The Energy Efficiency and Conservation Block Grant (EECBG) is a program in the United States, which provides federal grants to units of local government, Indian tribes, states, and territories to reduce energy use and fossil fuel emissions, and for improvements in energy efficiency.

== Administration ==
The EECBG Program is administered by the Office of Weatherization and Intergovernmental Programs in the Office of Energy Efficiency and Renewable Energy—EERE of the United States Department of Energy—DOE.

==Purpose==
The Energy Efficiency and Conservation Block Grants funding will support energy audits and energy efficiency retrofits in residential and commercial buildings, the development and implementation of advanced building codes and inspections, and the creation of financial incentive programs for energy efficiency improvements.

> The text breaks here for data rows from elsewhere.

Pathway: Arachidonic acid metabolism - Remersonia thermophila
KEGG pathway rthe00590
Organism: Remersonia thermophila (Eukaryotes > Fungi > Ascomycetes > Sordariomycetes)
Class: Metabolism > Lipid metabolism

Reactions:
  Phosphatidylcholine <=> Arachidonate. Phosphatidylcholine + H2O <=> 1-Acyl-sn-glycero-3-phosphocholine + Arachidonate (R01317, EC 3.1.1.4). Catalysed by TAG lipase / steryl ester hydrolase / phospholipase A2 / LPA acyltransferase: VTJ83DRAFT_3074 (98124059); cytosolic phospholipase A2: VTJ83DRAFT_4889 (98126071).
  Leukotriene A4 => Leukotriene B4. Leukotriene A4 + H2O <=> Leukotriene B4 (R03057, EC 3.3.2.6). Catalysed by leukotriene-A4 hydrolase: VTJ83DRAFT_3547 (98124581).
RA biosynthesis pathway

Organism: Bos taurus
Source: Reactome R-BTA-5365859

Inferred computationally, by protein orthology, from the curated human pathway; names of forms and residue numbers follow that pathway's proteins.

References, PMID: 24393720, 21621639

Part of: Signaling by Retinoic Acid

Steps, following the curated links (steps without a link are placed after those that make their inputs):

Step 1: RDH13 reduces atRAL to atROL
Equation: atRAL + H+ + NADPH -> NADP+ + atROL
Location: mitochondrial intermembrane space
Enzyme or catalyst: RDH13 [mitochondrial inner membrane], all-trans-retinol dehydrogenase (NADP+) activity (EC 1.1.1.300)
Where:
  atRAL = all-trans-retinal
  atROL = all-trans-retinol
References, PMID: 18039331

Step 2: Multiple RDHs convert atROL into atRAL
Equation: NAD + atROL -> atRAL + H+ + NADH
Location: cytosol
Enzyme or catalyst: RDH10,16,DHRS9,RDHE2 [endoplasmic reticulum membrane], all-trans-retinol dehydrogenase (NAD+) activity (EC 1.1.1.105)
Where:
  RDH10,16,DHRS9,RDHE2 = any of RDH10, RDH16, DHRS9, SDR16C5
References, PMID: 10329026, 14596915, 21621639, 9677409
Follows, from another pathway: STRA6 transports atROL from extracellular region to cytosol (in The canonical retinoid cycle in rods (twilight vision))
Followed by: step 5

Step 3: RDH11,14,DHRS3,DRHS4 reduce atRAL to atROL
Equation: atRAL + NADPH + H+ -> atROL + NADP+
Location: cytosol
Enzyme or catalyst: RDH11,14,DHRS3,DHRS4 [endoplasmic reticulum membrane], all-trans-retinol dehydrogenase (NADP+) activity (EC 1.1.1.300)
Where:
  RDH11,14,DHRS3,DHRS4 = any of DHRS3, RDH11, DHRS4, RDH14
References, PMID: 12036956, 18039331, 12680773, 11245473, 12226107, 9705317

Step 4: ADH1A,1C,4 oxidise atROL to atRAL in vitro
Equation: NAD + atROL -> atRAL + H+ + NADH
Location: cytosol
Enzyme or catalyst: ADH1A,1C,4 dimers, all-trans-retinol dehydrogenase (NAD+) activity (EC 1.1.1.105)
Where:
  ADH1A,1C,4 dimers = any of ADH1A:2Zn2+ dimer, ADH4:2Zn2+ dimer, alcohol dehydrogenase 1 (class I), alpha/beta dimer
  ADH1A:2Zn2+ dimer = complex of 2 ADH1C, 4 Zn2+
  ADH4:2Zn2+ dimer = complex of 2 ADH4, 4 Zn2+
  alcohol dehydrogenase 1 (class I), alpha/beta dimer = complex of 2 ADH1C, 2 Zn2+
References, PMID: 9228021, 2935875, 3013304, 1889753
Follows, from another pathway: STRA6 transports atROL from extracellular region to cytosol (in The canonical retinoid cycle in rods (twilight vision))
Followed by: step 5

Step 5: ALDHs oxidise atRAL to atRA
Equation: atRAL + H2O + NAD -> atRA + H+ + NADH
Location: cytosol
Enzyme or catalyst: ALDH1A1,2,3 tetramers, retinal dehydrogenase (NAD+) activity (EC 1.2.1.36)
Where:
  atRA = all-trans-retinoic acid
  ALDH1A1,2,3 tetramers = any of ALDH1A1 tetramer, ALDH1A2 tetramer, ALDH1A3 tetramer
  ALDH1A1 tetramer = complex of 4 ALDH1A1
  ALDH1A2 tetramer = complex of 4 ALDH1A2
  ALDH1A3 tetramer = complex of 4 ALDH1A3
References, PMID: 23220587, 18805086, 8493914
Followed by: step 6
Leads on, in another pathway, to: FABP5 binds atRA (in Signaling by Retinoic Acid); SUMO-CRABP2 binds atRA (in Signaling by Retinoic Acid)

Step 6: CRABP1 binds atRA
Equation: atRA + SUMO-K-CRABP1 -> SUMO-CRABP1:atRA
Location: cytosol
Where:
  SUMO-K-CRABP1: with sumoylated lysine
  SUMO-CRABP1:atRA = complex of atRA, SUMO-K-CRABP1
References, PMID: 10839978
Followed by: step 7

Step 7: CYP26A1,B1,C1 4-hydroxylate atRA
Equation: NADPH + O2 + H+ + SUMO-CRABP1:atRA -> H2O + 4OH-atRA + SUMO-K-CRABP1 + NADP+
Location: cytosol
Enzyme or catalyst: CYP26A1,B1,C1 [endoplasmic reticulum membrane], retinoic acid 4-hydroxylase activity
Where:
  4OH-atRA = all-trans-4-hydroxyretinoic acid
  CYP26A1,B1,C1 = any of CYP26A1, CYP26B1, CYP26C1
References, PMID: 22019272, 14532297, 21529158

Step 8: AKR1C3 reduces atRAL to atROL
Equation: atRAL + NADPH + H+ -> atROL + NADP+
Location: cytosol
Enzyme or catalyst: Homologues of AKR1C1, all-trans-retinol dehydrogenase (NADP+) activity (EC 1.1.1.300)
Where:
  Homologues of AKR1C1 = any of AKR1C1 (LOC132342107), AKR1C1 (LOC782884), F1MK69, AKR1C1 (LOC506594), AKR1C1 (20ALPHA-HSD), M0QW21, AKR1C1 (LOC132342089), AKR1C4, AKR1C1 (AKR1C4)
References, PMID: 21851338

Step 9: ALDH8A1 oxidises 9cRAL to 9cRA
Equation: H2O + 9cRAL + NAD -> 9cRA + H+ + NADH
Location: cytosol
Enzyme or catalyst: ALDH8A1, retinal dehydrogenase (NAD+) activity (EC 1.2.1.36)
Where:
  9cRAL = 9-cis-retinal
  9cRA = 9-cis-retinoic acid
References, PMID: 11007799
Followed by: step 10

Step 10: CYP26C1 4-hydroxylates 9cRA
Equation: NADPH + O2 + 9cRA + H+ -> H2O + 4OH-9cRA + NADP+
Location: cytosol
Enzyme or catalyst: CYP26C1 [endoplasmic reticulum membrane], retinoic acid 4-hydroxylase activity
Where:
  4OH-9cRA = 9-cis-4-hydroxyretinoic acid
References, PMID: 14532297

Step 11: RDH5,RDH11 oxidise 11cROL to 11cRAL
Equation: 11cROL + NAD -> 11cRAL + H+ + NADH
Location: cytosol
Enzyme or catalyst: RDH5, RDH11 [endoplasmic reticulum membrane], all-trans-retinol dehydrogenase (NAD+) activity (EC 1.1.1.105)
Where:
  11cROL = 11-cis-retinol
  11cRAL = 11-cis-retinal
  RDH5, RDH11 = any of RDH11, RDH5
References, PMID: 20801113, 10369264

Genes (28): 20ALPHA-HSD, ADH1C, ADH4, AKR1C4, ALDH1A1, ALDH1A2, ALDH1A3, ALDH8A1, CRABP1, CYP26A1, CYP26B1, CYP26C1, DHRS3, DHRS4, DHRS9, F1MK69, LOC132342089, LOC132342107, LOC506594, LOC782884, M0QW21, RDH10, RDH11, RDH13, RDH14, RDH16, RDH5, SDR16C5
Organism: Amborella trichopoda
Source: MapMan bin assignment (PLAZA 5.0)

Genes assigned to this bin (1):
- ATR0499G013

MapMan bin: Phytohormone action > ethylene > perception and signal transduction > signal modulator (ARGOS)
Identifier: 11.5.2.4
Parent terms: is a Phytohormone action > ethylene > perception and signal transduction
One subsystem of EMBL GEMs Desulfatiglans anilini DSM 4660, a genome-scale metabolic model of Desulfatiglans anilini DSM 4660: 12 reactions and 26 genes.
The model file names no subsystems; reactions are grouped by the subsystem or pathway that their identifiers have in BiGG, VMH, KEGG or MetaCyc.

1. Quinon:iron(III) oxidoreductase
   2 Fe3+ [extracellular space] + Ubiquinol [cytosol] => 2 Fe2+ [extracellular space] + 2 H+ [extracellular space] + Ubiquinone [cytosol]

2. Flavodoxin : nadp reductase
   2 Flavodoxin reduced + H+ + NADH + 2 NADP+ <=> 2 Flavodoxin semi oxidized + NAD+ + 2 NADPH  (cytosol)
   Genes: WP_028320274.1 and WP_028321935.1

3. NADH dehydrogenase
   3 H+ [cytosol] + NADH [cytosol] + Ubiquinone [cytosol] => NAD+ [cytosol] + 2 H+ [extracellular space] + Ubiquinol [cytosol]
   Genes: WP_028320200.1 or WP_028320202.1 or WP_028321360.1

4. Cytochrome-c oxidase (2 protons translocated) periplasm, EC 1.9.3.1
   4 H+ [cytosol] + 0.5 O2 [cytosol] + 2 Ferrocytochrome C [cytosol] => H2O [cytosol] + 2 H+ [periplasm] + 2 Ferricytochrome c [cytosol]

5. Menaquinone cytochrome oxidoreductase (periplasmic) 3 proton translocated / 2e-
   H+ [cytosol] + Menaquinol 8 [cytosol] + 2 Ferricytochrome c [cytosol] => Menaquinone 8 [cytosol] + 3 H+ [periplasm] + 2 Ferrocytochrome C [cytosol]
   Genes: WP_028320527.1 and WP_051184493.1 and WP_084516897.1

6. Menaquinone:FAD oxidoreductase
   FADH2 + Menaquinone 8 => FAD + Menaquinol 8  (cytosol)
   Genes: (WP_028319803.1 and WP_028319804.1 and WP_028319805.1) or (WP_028319926.1 and WP_028319927.1 and WP_084517308.1) or (WP_028319927.1 and WP_051184583.1 and WP_051185207.1)

7. Ferredoxin : nadp reductase
   H+ + NADH + 2 NADP+ + Ferredoxin (reduced form 4:2) => NAD+ + 2 NADPH + Ferredoxin (oxidized form 4:2)  (cytosol)
   Genes: WP_028320274.1 and WP_028321935.1

8. Ferredoxin NADPH linked hydrogenase
   2 H2 + NADP+ + Ferredoxin (oxidized form 4:2) <=> 3 H+ + NADPH + Ferredoxin (reduced form 4:2)  (cytosol)
   Genes: WP_028320009.1 and WP_028321359.1 and WP_028322506.1 and WP_028322850.1 and WP_084517405.1

9. Ferredoxin NADH linked hydrogenase
   3 H+ + NADH + Ferredoxin (reduced form 4:2) => 2 H2 + NAD+ + Ferredoxin (oxidized form 4:2)  (cytosol)
   Genes: (WP_028320271.1 and WP_028320272.1 and WP_028321360.1) or (WP_028320009.1 and WP_028321359.1 and WP_028322506.1 and WP_028322850.1 and WP_084517405.1)

10. NAD:FAD oxidoreductase
   FADH2 + 2 NAD+ + Ferredoxin (reduced form 4:2) <=> FAD + 2 NADH + Ferredoxin (oxidized form 4:2)  (cytosol)
   Genes: (WP_028319804.1 and WP_028319805.1) or (WP_028319926.1 and WP_028319927.1) or (WP_028319927.1 and WP_051184583.1)

11. Rubredoxin oxidoreductase
   NADH + 2 Rubredoxin oxidized => H+ + NAD+ + 2 Rubredoxin reduced  (cytosol)
   Genes: WP_084517026.1 and WP_084517471.1

12. Rubredoxin oxygen reductase
   4 H+ + O2 + 4 Rubredoxin reduced => 2 H2O + 4 Rubredoxin oxidized  (cytosol)
   Genes: WP_028321501.1 and WP_084517026.1

Genes: WP_028320527.1, WP_051184493.1, WP_084516897.1, WP_028319803.1, WP_028319804.1, WP_028319805.1, WP_028319926.1, WP_028319927.1, WP_084517308.1, WP_051184583.1, WP_051185207.1, WP_028320274.1, WP_028321935.1, WP_028320271.1, WP_028320272.1, WP_028321360.1, WP_028320009.1, WP_028321359.1, WP_028322506.1, WP_028322850.1, WP_084517405.1, WP_028320200.1, WP_028320202.1, WP_084517026.1, WP_084517471.1, WP_028321501.1

Subsystem: Energy Metabolism
Organism: Eragrostis curvula
Source: MapMan bin assignment (PLAZA 5.0)

Genes assigned to this bin (3):
- EJB05_00172
- EJB05_23903
- EJB05_52974

MapMan bin: Protein biosynthesis > ribosome biogenesis > large ribosomal subunit (LSU) > LSU processome > pre-60S ribosomal subunit nuclear export > NOC export complexes > component NOC2
Identifier: 17.1.2.2.2.1.2
Parent terms: is a Protein biosynthesis > ribosome biogenesis > large ribosomal subunit (LSU) > LSU processome > pre-60S ribosomal subunit nuclear export > NOC export complexes
Chromatin organisation > post-translational histone modification > histone methylation > lysine methylation > class-VI histone methyltransferase (SMYD)
Arabidopsis thaliana, MapMan bin assignment (MapMan store resource 532)

Identifier: 12.3.1.1.7
Parent terms: is a Chromatin organisation > post-translational histone modification > histone methylation > lysine methylation

Genes assigned to this bin (5):
- ASHR2 (ASH1-related protein 2)
- ATXR2 (histone-lysine N-methyltransferase ATXR2)
- SDG35 (SET domain protein 35)
- SDG37 (SET domain group 37)
- SDG38 (SET domain protein 38)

The grant funds could also go towards transportation programs that conserve energy, projects to reduce and capture methane emissions from landfills, renewable energy installations on government buildings, energy efficient traffic signals and street lights, combined heat and power systems, district heating and cooling systems, and other projects.

== Legislation ==
The Program was authorized in Title V, Subtitle E of the Energy Independence and Security Act of 2007 (EISA), and signed into Public Law (PL 110-140) on December 19, 2007. The American Recovery and Reinvestment Act of 2009 appropriated $3.2 billion for the Energy Efficiency and Conservation Block Grant (EECBG) Program.